Mumbai: India’s largest engineering and construction company, Larsen and Toubro Ltd (L&T), is banking on overseas markets to fuel growth as it braces for tapering order inflows, “deferment of capital expenditure and fresh investment decisions” in the domestic markets—a weakness that both analysts and company say will likely persist in the near term.
Diversification has to be the way forward for the engineering conglomerate and the overseas business could “emerge as a surprise package”, analysts said.

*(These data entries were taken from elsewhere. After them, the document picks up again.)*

Organism: Parasphingorhabdus litoris DSM 22379, genome GCF_020906275.1 (Alphaproteobacteria); 8 of 16 orthologous groups of one pathway present.

- RpoA, DNA-directed RNA polymerase, alpha subunit/40 kD subunit (COG0202): BS29_RS11945 (WP_108810491.1, 352 aa)
- RpoB, DNA-directed RNA polymerase, beta subunit/140 kD subunit (COG0085): BS29_RS01575 (WP_229955355.1, 1464 aa)
- RpoC, DNA-directed RNA polymerase, beta' subunit/160 kD subunit (COG0086): BS29_RS01580 (WP_229955357.1, 1433 aa)
- RpoD, DNA-directed RNA polymerase, sigma subunit (sigma70/sigma32) (COG0568): BS29_RS08740 (WP_229956793.1, 302 aa), BS29_RS09750 (WP_229956845.1, 656 aa)
- RpoE, DNA-directed RNA polymerase specialized sigma subunit, sigma24 family (COG1595): BS29_RS01105 (WP_207986737.1, 174 aa), BS29_RS02725 (WP_229955695.1, 169 aa), BS29_RS08260 (WP_229956707.1, 196 aa), BS29_RS09060 (WP_229953343.1, 189 aa), BS29_RS12395 (WP_229953947.1, 192 aa), BS29_RS14125 (WP_229954280.1, 178 aa), BS29_RS17235 (WP_229954858.1, 177 aa)
- RpoN, DNA-directed RNA polymerase specialized sigma subunit, sigma54 homolog (COG1508): BS29_RS00380 (WP_229954965.1, 507 aa)
- RpoZ, DNA-directed RNA polymerase, subunit K/omega (COG1758): BS29_RS03310 (WP_229955799.1, 115 aa)
- FliA, DNA-directed RNA polymerase specialized sigma subunit (COG1191): BS29_RS07890 (WP_229956643.1, 243 aa), BS29_RS12710 (WP_229954007.1, 240 aa)
Not found in this genome: RpoE (COG3343), RpoEps (COG5503), RpoF (COG1460), RPB5 (COG2012), RPB7 (COG1095), RPB9 (COG1594), RPB11 (COG1761), RPC10 (COG1996)

Pathway or system: RNA polymerase.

The builder of power networks and infrastructure projects, which announced quarterly earnings that exceeded estimates, announced on Monday that it is targeting 15-20% growth in 2012-13 and will focus on west Asian markets such as Saudi Arabia, the United Arab Emirates (UAE), Qatar, Kuwait and Oman in the current fiscal. It is also in the “exploratory stage” in several other markets which it will enter in the next couple of years, chairman A.M. Naik told reporters in a press briefing.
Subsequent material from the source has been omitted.